= Beginning of Section =

Organism: Escherichia coli
Category: Metabolic

Description:
Phospholipids are membrane components in E. coli. The major phospholipids of E. coli are phosphatidylethanolamine, phosphatidylglycerol and cardiolipin. All phospholipids contain sn-glycerol-3-phosphate esterified with fatty acids at the sn-1 and sn-2 positions. The reaction starts from a glycerone phosphate (dihydroxyacetone phosphate) produced in glycolysis. The glycerone phosphate is transformed to a sn-glycerol 3-phosphate (glycerol 3 phosphate) by NADPH driven glycerol-3-phosphate dehydrogenase. Sn-glycerol 3-phosphate is transformed to a 1-acyl-sn-glycerol 3-phosphate(1-oleyl-2-lyso-phosphatidate , 1-palmitoylglycerol 3-phosphate , 1-stearoyl-sn-glycerol 3-phosphate). This can be achieve by a sn-glycerol-3-phosphate 1-0-acyltransferase that interacts either with a long-chain acyl-CoA or with an acyl-[acp]. The 1-acyl-sn-glycerol 3-phosphate is transformed into a 1,2-diacyl-sn-glycerol 3-phosphate through a 1-acylglycerol-3-phosphate O-acyltransferase. This compound is then converted into a CPD-diacylglycerol through a CTP (phosphatidate cytididyltransferase. CPD-diacylglycerol can be transformed either to a L-1-phosphatidylserine or a L-1-phosphatidylglycerol-phosphate through a phosphatidylserine synthase or a phosphatidylglycerophosphate synthase respectively. The L-1-phosphatidylserine transforms into L-1-phosphatidylethanolamine through a phosphatidylserine decarboxylase, o the other hand L-1-phosphatidylglycerol-phosphate gets transformed into a L-1-phosphatidyl-glycerol through a phosphatidylglycerophosphatase. These 2 products combines produce a cardiolipin and a ethanolamine. The L-1 phosphatidyl-glycerol can also interact with cardiolipin synthase resulting in a glycerol and a cardiolipin.

References:
PMID 26443744

Pathway: Phospholipid Biosynthesis CL(14:1(11Z)/16:0/18:1(9Z)/22:1(11Z)) (PW759294)
## Reaction sequence 3
1) D-Glyceraldehyde 3-phosphate + Pyruvate <=> 1-Deoxy-D-xylulose 5-phosphate. Pyruvate + D-Glyceraldehyde 3-phosphate <=> 1-Deoxy-D-xylulose 5-phosphate + CO2 (R05636, EC 2.2.1.7). Catalysed by 1-deoxy-D-xylulose-5-phosphate synthase: H1R19_10845.
2) 1-Deoxy-D-xylulose 5-phosphate <=> 2-C-Methyl-D-erythritol 4-phosphate. 2-C-Methyl-D-erythritol 4-phosphate + NADP+ <=> 1-Deoxy-D-xylulose 5-phosphate + NADPH + H+ (R05688, EC 1.1.1.267). Catalysed by 1-deoxy-D-xylulose-5-phosphate reductoisomerase: H1R19_10190.
3) 2-C-Methyl-D-erythritol 4-phosphate <=> 4-(Cytidine 5'-diphospho)-2-C-methyl-D-erythritol. 2-C-Methyl-D-erythritol 4-phosphate + CTP <=> 4-(Cytidine 5'-diphospho)-2-C-methyl-D-erythritol + Diphosphate (R05633, EC 2.7.7.60). Catalysed by 2-C-methyl-D-erythritol 4-phosphate cytidylyltransferase: ispD (H1R19_04295).
4) 4-(Cytidine 5'-diphospho)-2-C-methyl-D-erythritol <=> 2-Phospho-4-(cytidine 5'-diphospho)-2-C-methyl-D-erythritol. 4-(Cytidine 5'-diphospho)-2-C-methyl-D-erythritol + ATP <=> 2-Phospho-4-(cytidine 5'-diphospho)-2-C-methyl-D-erythritol + ADP (R05634, EC 2.7.1.148). Catalysed by 4-diphosphocytidyl-2-C-methyl-D-erythritol kinase: H1R19_07310.
5) 2-Phospho-4-(cytidine 5'-diphospho)-2-C-methyl-D-erythritol <=> 2-C-Methyl-D-erythritol 2,4-cyclodiphosphate. 2-Phospho-4-(cytidine 5'-diphospho)-2-C-methyl-D-erythritol <=> 2-C-Methyl-D-erythritol 2,4-cyclodiphosphate + CMP (R05637, EC 4.6.1.12). Catalysed by 2-C-methyl-D-erythritol 2,4-cyclodiphosphate synthase: H1R19_04300.
6) 2-C-Methyl-D-erythritol 2,4-cyclodiphosphate <=> 1-Hydroxy-2-methyl-2-butenyl 4-diphosphate. 2-C-Methyl-D-erythritol 2,4-cyclodiphosphate + 2 Reduced ferredoxin <=> 1-Hydroxy-2-methyl-2-butenyl 4-diphosphate + H2O + 2 Oxidized ferredoxin (R08689, EC 1.17.7.1). Catalysed by (E)-4-hydroxy-3-methylbut-2-enyl-diphosphate synthase: ispG (H1R19_10200). Alternatively: 1-Hydroxy-2-methyl-2-butenyl 4-diphosphate + H2O + Oxidized flavodoxin <=> 2-C-Methyl-D-erythritol 2,4-cyclodiphosphate + Reduced flavodoxin (R10859, EC 1.17.7.3). Catalysed by (E)-4-hydroxy-3-methylbut-2-enyl-diphosphate synthase: ispG.
7) 1-Hydroxy-2-methyl-2-butenyl 4-diphosphate <=> Isopentenyl diphosphate. 1-Hydroxy-2-methyl-2-butenyl 4-diphosphate + 2 Reduced ferredoxin + 2 H+ <=> Isopentenyl diphosphate + 2 Oxidized ferredoxin + H2O (R05884, EC 1.17.7.4). Catalysed by 4-hydroxy-3-methylbut-2-en-1-yl diphosphate reductase: H1R19_08085.
8) Isopentenyl diphosphate <=> Dimethylallyl diphosphate (R01123, EC 5.3.3.2). Catalysed by isopentenyl-diphosphate Delta-isomerase: idi (H1R19_21625).

## Reaction sequence 4
1) L-Glutamyl-tRNA(Glu) <=> (S)-4-Amino-5-oxopentanoate. L-Glutamyl-tRNA(Glu) + NADPH + H+ <=> (S)-4-Amino-5-oxopentanoate + tRNA(Glu) + NADP+ (R04109, EC 1.2.1.70). Catalysed by glutamyl-tRNA reductase: H1R19_04490.
2) (S)-4-Amino-5-oxopentanoate <=> 5-Aminolevulinate. 5-Aminolevulinate <=> (S)-4-Amino-5-oxopentanoate (R02272, EC 5.4.3.8). Catalysed by glutamate-1-semialdehyde 2,1-aminomutase: hemL (H1R19_04655), H1R19_11000.
3) 5-Aminolevulinate <=> Porphobilinogen. 2 5-Aminolevulinate <=> Porphobilinogen + 2 H2O (R00036, EC 4.2.1.24). Catalysed by porphobilinogen synthase: hemB (H1R19_04505).
4) Porphobilinogen <=> Hydroxymethylbilane. 4 Porphobilinogen + H2O <=> Hydroxymethylbilane + 4 Ammonia (R00084, EC 2.5.1.61). Catalysed by hydroxymethylbilane synthase: hemC (H1R19_04495).
5) Hydroxymethylbilane <=> Uroporphyrinogen III. Hydroxymethylbilane <=> Uroporphyrinogen III + H2O (R03165, EC 4.2.1.75). Catalysed by uroporphyrinogen-III synthase: H1R19_16885; uroporphyrinogen III methyltransferase / synthase: H1R19_04500.
6) Uroporphyrinogen III <=> Precorrin 2. 2 S-Adenosyl-L-methionine + Uroporphyrinogen III <=> 2 S-Adenosyl-L-homocysteine + Precorrin 2 (R03194, EC 2.1.1.107). Catalysed by uroporphyrin-III C-methyltransferase / precorrin-2 dehydrogenase / sirohydrochlorin ferrochelatase: cobA (H1R19_10305); uroporphyrinogen III methyltransferase / synthase: H1R19_04500.
7) Precorrin 2 <=> Sirohydrochlorin. Precorrin 2 + NAD+ <=> Sirohydrochlorin + NADH + H+ (R03947, EC 1.3.1.76). Catalysed by uroporphyrin-III C-methyltransferase / precorrin-2 dehydrogenase / sirohydrochlorin ferrochelatase: cobA.
8) Sirohydrochlorin <=> Siroheme. Siroheme + 2 H+ <=> Fe2+ + Sirohydrochlorin (R02864, EC 4.99.1.4). Catalysed by uroporphyrin-III C-methyltransferase / precorrin-2 dehydrogenase / sirohydrochlorin ferrochelatase: cobA.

= End of Section =

Task description:
Your reply should be a verbatim retyping of the lines from the one that holds "7) Precorrin 2" through the last line of the entries.

Exercise answer:
7) Precorrin 2 <=> Sirohydrochlorin. Precorrin 2 + NAD+ <=> Sirohydrochlorin + NADH + H+ (R03947, EC 1.3.1.76). Catalysed by uroporphyrin-III C-methyltransferase / precorrin-2 dehydrogenase / sirohydrochlorin ferrochelatase: cobA.
8) Sirohydrochlorin <=> Siroheme. Siroheme + 2 H+ <=> Fe2+ + Sirohydrochlorin (R02864, EC 4.99.1.4). Catalysed by uroporphyrin-III C-methyltransferase / precorrin-2 dehydrogenase / sirohydrochlorin ferrochelatase: cobA.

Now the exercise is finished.